Interstellar gas clouds interest researchers because they give birth to stars when they collapse. Prior to the 2019 discovery, it was believed that such clouds in the solar neighbourhood are concentrated in the so-called Gould Belt, a ring of young stars, gas, and dust which arches above and below the galactic plane.
“Instead, what we have observed is the largest coherent gas structure we know of in the galaxy, organised not in a ring but in a massive, undulating, narrow and straight filament,” says João Alves, a professor of Stellar Astrophysics at the University of Vienna, a 2018-2019 Radcliffe fellow, and one of the three scientists who discovered the structure, now named the Radcliffe Wave, after the Radcliffe Institute.
The Sun lies only 500 light-years from the wave at its closest and almost appears as if it is surfing it. In fact, according to existing models, the Sun crossed the wave only some 13 million years ago and will cross it again and again in the future.
“The wave has been right in front of our eyes all the time, but we couldn’t see it until now,” João adds.

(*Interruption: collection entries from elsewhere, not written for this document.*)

Genes (369): ACTG1, ATF7IP2, ST3GAL5, MDK, JAZF1, ENAH, GAB2, SLC8A1, FHL1, LY86, ADORA3, RNH1, TNFSF13B, RAB32, CTTNBP2NL, PRKCQ, DTX4, ANPEP, HDAC7, WDFY4, RASA1, HMGB2, CACFD1, SSR1, SPECC1, GHDC, DIPK2A, ATP5MC1, ATF5, PIK3R6, SNTB2, IRAK2, CXCR3, VPS26B, SGK1, GPR35, CAMK1D, XIRP2, TBC1D10C, MVB12B, PLCXD2, DNASE1L3, ISOC1, GOT2, SLAMF8, PACSIN1, FGD2, CADM1, RBBP8, FSD1L, SELENOI, SDF2L1, HMGA1, PSAP, MED7, SLC2A13, METTL26, EXOC6B, PLEKHO2, LHPP, ARL11, SHTN1, BIN1, TUBB6, C8orf34, PLVAP, ZNF800, DUSP10, TPD52, CTTNBP2, UPK3A, FAR2, GRAP2, PAK1, CSGALNACT2, CLN8, NCEH1, ODF2, FAM241A, CD5, TIFAB, LGMN, MRPL30, ELOVL6, BLK, SLC8B1, SAMD12, ITSN2, FLOT2, GDPD5, CLNK, PLEK, STIMATE, MFNG, PI4K2A, CARM1, SCIMP, FNBP1L, CACNA2D1, SNX16, RAB33B, FUNDC1, WDR59, ACOT7, PHLPP1, ME1, CACNB4, MAP4K3, PITPNA, ARHGAP18, HS3ST1, TYMS, CDV3, PIK3R5, NCOA7, GNA15, LRRC1, ALAD, ADGRA3, KIAA0930, TEX9, ST18, CDC42BPA, LY75, ABL2, SLC25A17, ABHD11, PNPO, PLEKHO1, SAV1, COMMD10, FGF11, ITK, TMEM156, GNA14, CHST11, AQP11, LRRFIP2, BCL6, EVL, CENPP, NCOA1, RUBCNL, OSBPL3, PKP4, QTMAN, PPP1R14A, CD40, TBC1D2B, NPR3, ATXN1, ARHGAP22, ANGEL1, STX6, PDE7B, STEAP3, PLXNB1, FADS2, ATP9A, TTC21B, S100A11, STX2, MTFR2, NRIP1, PIK3CB, SETBP1, ITPRIPL1, CLEC7A, EBI3, GCNT1, DHRS11, NSMAF, PKIB, MPEG1, CD226, SAMTOR, SLC6A12, ADGB, ENOSF1, HNRNPLL, UBASH3B, DPP10, FOSB, F5, ARHGAP26, TRAF1, BRI3BP, GPR157, COQ8A, KLF2, HAVCR2, TMEM238, SLC25A40, GM2A, GRAMD2B, SUSD3, ETS1, PLCB4, SNX22, CEP112, SOAT1, PHACTR4, TTC28, NQO2, FAM174A, ST7, P2RY12, CERT1, MYO1F, IL6ST, CHCHD5, STON2, SLC16A3, NUDT16L1, PIK3CG, RAB11A, PSMB9, ERI1, ZDHHC23, GSTO1, TOX, SPRED1, TCTN2, DENND1B, ATP6V0A2, ZNF652, NCKAP5, XCR1, LGALS1, TIPE2, C2CD2, PPM1M, MPP7, HIP1R, MRPL44, ITGA2, EHF, CALM3, ACSF3, LRRC18, RALA, CERS6, RAMP1, NPM3, ARAP3, SIRAL2, B4GALT6, TMEM35B, MAN1C1, MXI1, NEBL, RAC3, ATG16L1, ASNS, ANKRD37, LDLRAD4, VOPP1, ID2, USP18, LYZ, RAB11FIP4, SLC6A6, SLC22A15, ABHD12, N4BP2L1, TAP1, FAM167A, TMEM120B, PDE4B, HLA-DOB, GCA, SORBS2, MFHAS1, AGTPBP1, SNX3, MBP, MYO9A, EEF2K, SRI, STK3, PPA1, GLO1, KCNA3, RAB7B, SLAMF7, RBM12B, CPNE3, PARVG, HIPK3, NOCT, TGFBI, ZNF366, CCDC117, RASGRP1, RUVBL1, HPS4, PRKX, CNNM4, TNFRSF11A, DCUN1D5, TOR3A, GSAP, RCAN3, MGST3, NCAPG2, MSRB2, RGS10, AKT3, PLEKHA7, PLA2G12A, MB21D2, PLPP1, CCDC28B, NCAPH, IFNGR1, SLCO3A1, VASH1, NFATC2, USP6NL, SERPINB8, STMN1, DOP1B, B4GALT5, IL21R, ITGA1, RAB30, CD34, FAM185A, AIG1, PPM1J, STX3, GCSAM, DOK6, KCTD9, TNS3, ARPIN, TMEM65, PIM1, APIP, SLC9A9, AMZ2, LIMK1, ENTPD4, GNAI1, RHPN2, THYN1, RNF150, ADAM8, NFIL3, XKR6, BSPRY, ADAP2, BATF3, DDR2, NLRP3, TG, MFSD6, BAIAP2L1, NRROS, ATL1, PRKG1, UBN2, C1orf54, PHTF1, CD1D, MBOAT1, DACH1, UTRN, JUP
Column: Table2.xlsx-Supp_Fig_7C-D_Baillou_et_al-Unnamed_15

Genes (379): KLF2, USP6NL, CD226, MYO1F, MED7, SLAMF8, VNN2, TAP1, C2CD2, F5, NEBL, PARVG, MXI1, SLC6A6, NUDT16L1, TNFRSF11A, NCKAP5, MDK, RAB7B, CADM1, NRROS, STX6, DACH1, LDLRAD4, ENOSF1, ABHD11, CDC42BPA, PRKCQ, ANGEL1, AMZ2, PNPO, FAM167A, C8orf34, CCDC28B, GAB2, MBP, ADGB, ARAP3, S100A11, EEF2K, FLOT2, HS3ST1, TGFBI, ETS1, TMEM238, BAIAP2L1, KCNA3, ID2, RUVBL1, COQ8A, ZNF652, RALA, CD34, CENPP, FAM185A, ZDHHC23, LRRC18, PLEK, CALM3, LHPP, MTFR2, NPR3, GRAP2, FADS2, WDFY4, GRAMD2B, TMEM156, CD5, STX2, PDE4B, ST7, MFSD6, PLEKHO2, MRPL30, QTMAN, ATP6V0A2, RUBCNL, TTC21B, ITPRIPL1, CHCHD5, BLK, SSR1, PPM1M, IFNGR1, GHDC, TOX, LGMN, ACOT7, SUSD3, SORBS2, APIP, STEAP3, IRAK2, ACSF3, ACTG1, PIK3CG, EHF, TOR3A, USP18, GOT2, CD55, PDE7B, PLCB4, SOAT1, DCUN1D5, COMMD10, GNA15, ELOVL6, CLNK, UBL3, PLPP1, TMEM65, NCEH1, ITK, EVL, RAB32, DPP10, GDPD5, HMGB2, SETBP1, ITGA1, GPR157, SNTB2, ENTPD4, PLA2G12A, TUBB6, PRKG1, NFATC2, SLC9A9, VOPP1, SERPINB8, PI4K2A, WDR59, ALAD, CERT1, IL6ST, GSTO1, STON2, ARHGAP26, GNA14, DOP1B, ATP5MC1, PKIB, LRRC1, HAVCR2, PKP4, XKR6, PSAP, LIMK1, LY86, STX3, JUP, SLC6A12, HLA-DOB, GM2A, RAB11A, ARPIN, ATXN1, ADAM8, RNH1, TBC1D10C, CPNE3, RASGRP1, DENND1B, HMGA1, SNX3, CACFD1, SGK1, MPP7, THYN1, ATL1, LRRFIP2, DNASE1L3, TNS3, AIG1, SNX16, XIRP2, SLC25A17, DUSP10, SPECC1, N4BP2L1, TTC28, PLVAP, CD1D, HIPK3, CACNA2D1, BASP1, CHST11, EBI3, METTL26, SAMTOR, CLN8, GCSAM, OSBPL3, PLEKHO1, PPA1, CXCL16, HPS4, SNX22, PSMB9, SIRAL2, MAP4K3, HIP1R, FOSB, BIN1, CTTNBP2NL, ATF7IP2, AGTPBP1, ITSN2, BSPRY, RNF150, CD40, PPP1R14A, PRKX, MFNG, DDR2, ME1, UBN2, HNRNPLL, PHLPP1, BCL6, NSMAF, CEP112, NPM3, CXCR3, FAM241A, ADORA3, MYO9A, GCA, STK3, ABHD12, RAB30, STIMATE, UTRN, NLRP3, FHL1, PIK3CB, ADAP2, TBC1D2B, SLC22A15, DHRS11, RAC3, PLEKHA7, PHACTR4, APOBEC3H, PAK1, DOK6, MVB12B, FUNDC1, SLC8A1, NCOA1, LGALS1, XCR1, CTTNBP2, RAB33B, STMN1, ST18, CCDC117, CARM1, CACNB4, MGST3, ARL11, JAZF1, CAMK1D, EXOC6B, MBOAT1, DIPK2A, NOCT, SDF2L1, PLCXD2, PIK3R6, NCAPH, SLC2A13, ADGRA3, BATF3, AQP11, SLC16A3, TIFAB, RAMP1, B4GALT6, SELENOI, RHPN2, RCAN3, RAB11FIP4, CLIP2, ATP9A, C1orf54, CERS6, MB21D2, TMEM120B, B4GALT5, ZNF366, SLC8B1, UBASH3B, RASA1, ST3GAL5, TPD52, MAN1C1, FGF11, ANKRD37, VPS26B, VASH1, PIM1, MSRB2, TEX9, CDV3, UPK3A, HDAC7, ASNS, ODF2, GNAI1, GPR35, SLCO3A1, NQO2, CSGALNACT2, TNFSF13B, SCIMP, DTX4, TIPE2, SAV1, ENAH, RGS3, ERI1, PIK3R5, TYMS, ARHGAP22, ARHGAP18, SHTN1, BRI3BP, COBL, PACSIN1, TRAF1, CHST6, CLEC7A, GSAP, MRPL44, FGD2, ANPEP, P2RY12, NFIL3, RBBP8, FNBP1L, SRI, PPM1J, ISOC1, FSD1L, TMEM35B, SLAMF7, RBM12B, CNNM4, FAR2, ITGA2, RGS10, FAM174A, MPEG1, PITPNA, PHTF1, GCNT1, LYZ, NRIP1, IL21R, AKT3, MFHAS1, SAMD12, LY75, PLXNB1, ATF5, SLC25A40, TCTN2, ATG16L1, SPRED1, KCTD9, ZNF800, TG, ABL2, NCAPG2, GLO1, NCOA7, KIAA0930
Column: Table2.xlsx-Supp_Fig_7C-D_Baillou_et_al-Unnamed_16

Genes (381): PRRG4, TGFB1, DENND11, YBX3, LAT2, ADAM28, CCNG2, EFHD2, NUMB, ANXA4, FGF11, CASP1, GFRA2, HLA-DOB, GSAP, STK39, POLD4, CRYBG1, RARA, TYROBP, SYTL1, CFP, ATF3, NCKAP5, PLVAP, GMFG, S100A11, AREG, KCP, SLC6A6, CTTNBP2NL, JUNB, FRMD4B, TIMP1, CAPN2, PKIB, EPAS1, HSPB1, NIBAN2, STON2, CEBPD, PEAK1, IRAK2, BCAR3, C5AR1, PPFIBP2, TPST1, NFAM1, IL13RA1, KCNAB2, MKNK1, CD200R1, SQOR, LPIN1, SLCO3A1, ODC1, PADI2, DAGLB, GRB10, PTPN22, EEF2K, ADAMTSL4, PTCH1, FCHO2, NFATC2, TMEM223, SELENON, S100A6, CEP112, HLA-DRA, PHACTR1, SLC8A1, CXCR4, ASAP2, STEAP3, PARVG, PDE4A, AAGAB, FHL1, TRIB1, SPI1, MTURN, LIMK1, FGD2, LMNA, GK5, RELT, SNX20, SPINT2, ARHGAP22, ATP8B4, CLIC2, GABBR1, MRTFB, CIITA, TMEM273, CD74, KLF10, KLF9, CD207, PKM, ADGB, RASGRP4, DPY19L3, VASH1, TBXAS1, ACVRL1, SYNE2, CEBPB, SLC31A1, SNX24, NAPSA, SFXN3, CADM1, TNFRSF1A, SMAD3, RELL1, ARPIN, SLC6A9, FNDC3B, JDP2, ALOX5AP, CD80, PDE4D, OTULINL, BAG3, RGCC, MYO1E, MCU, NR4A2, FGR, PLXDC2, DPYSL2, NINJ1, DOP1B, PDE7B, PRR5, ADRB2, CD63, KLF2, CYP2S1, CD1D, ITGB2, XG, TFEB, NCOA7, CATSPERG, ITGA5, PAK1, TBC1D9, PBX4, DACH1, TMEM144, PARVB, MOV10, PSAP, SLC7A7, TM6SF1, PLD1, ITPRID2, ITGAM, DENND4A, BAIAP2, ICAM1, MYO1F, CTSZ, MTFR1, SULF2, ST7, TMEM156, IDH3A, GPR137B, TIPE2, CHST11, NCF2, ARHGAP9, PCNX1, RPS6KA2, BCL2A1, DUSP12, ANXA1, TBC1D2B, ALDH2, PLAUR, KIAA0930, RHOB, RBPJ, PAM, RNF125, ABCC1, PTGR1, MIMS2, TEC, AHI1, SORBS2, LFNG, PER1, LPCAT1, RIN3, ABCA9, TENT5C, RAB11FIP4, TNS3, ZYX, LPCAT2, SPON2, RHOC, NDRG2, BIRC3, NKG7, GLUD1, DHRS11, ADAM8, GLB1, MS4A2, S100A10, CD40, RBPMS, FCRLA, SOAT1, CTNND1, LY86, PLXND1, IPCEF1, PTPRO, RP2, PSTPIP1, AMPD3, AHRR, PRKAG2, PPEF2, DAPK2, ATXN1, BIN1, SLAMF9, SGK3, CD83, RNF144B, PITPNC1, PIK3R6, PTAFR, MAP3K9, S100A4, ANXA2, EHD4, DGKG, CYSLTR2, SNTB2, EPB41L2, DAGLA, RASA2, CYFIP1, PLB1, FOS, TUBA1A, CALM2, LIPA, SAMD9, CAVIN3, LCP2, CHSY1, DEPDC7, LPXN, SASH1, SLC2A13, FCER1A, RHOQ, PLEKHO2, MRC2, IGF2BP3, RAMP2, SYNGR2, RGS10, LYZ, SLC22A15, ITPK1, PLGRKT, ATP2B1, GM2A, NHSL1, IFI30, ABCA6, VASP, SHTN1, HTR4, TXNIP, ABR, TNFSF13B, PPM1J, RGS19, SMPD2, C19orf38, MFSD6, TLR2, CDC42BPA, PLCD1, C1orf53, IL2RG, PLXNB2, CPT1A, GGCT, AHR, PNP, DEPTOR, MRPS6, MBOAT2, SYTL3, POU2F2, GAB2, NOCT, PRDX6, RAMP1, TNS1, NADSYN1, HDAC7, LMO2, SERPINB1, ACOT7, MSN, PSD3, ARHGAP26, TNFSF8, LRMDA, ARHGAP10, TRAK1, TNFRSF1B, PIK3CB, CEP192, CSGALNACT2, SVIL, LGALS8, CD244, PBX3, TIAM1, CD58, FNBP1L, IRAK3, FAM13A, CRYBG3, NOD1, NFKBIA, TLR4, SLC7A11, MB21D2, TVP23A, TMSB10, CASS4, LGALS1, SHFL, BCAT1, HIPK2, PHACTR2, SGK1, DBNDD2, B3GNT3, GLIPR2, NIBAN1, SESTD1, PRAM1, TMEM150B, SLC39A8, IQCE, CD9, MMP25, CDC42EP4, ZC3H12D, RFTN1, ARHGEF10L, B4GALT4, CSF1R, DTX4, IGSF6, PYCARD, RAB32, NLRP3, CREB5, GALNT3, VIM, CD86, ALCAM, CHPT1
Column: Table2.xlsx-Supp_Fig_7C-D_Baillou_et_al-Unnamed_18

Alyssa Goodman, Professor of Applied Astronomy and co-director of the Science Program at the Radcliffe Institute of Advanced Study, comments: “We were completely shocked when we first realised how long and straight the Radcliffe Wave is when looking down on it from above in 3D, but also how sinusoidal it is when viewed from Earth. The Wave’s existence is forcing us to rethink our understanding of the Milky Way’s 3D structure.”
The scientists do not know what caused this unexpected, undulating shape. A past collision with a massive body, for example a dwarf galaxy, could be a possible explanation but further studies and more Gaia data are needed to really get a good understanding.
In any case, the findings challenge astronomers to revise theories about the distribution of gas in the Sun’s neighbourhood.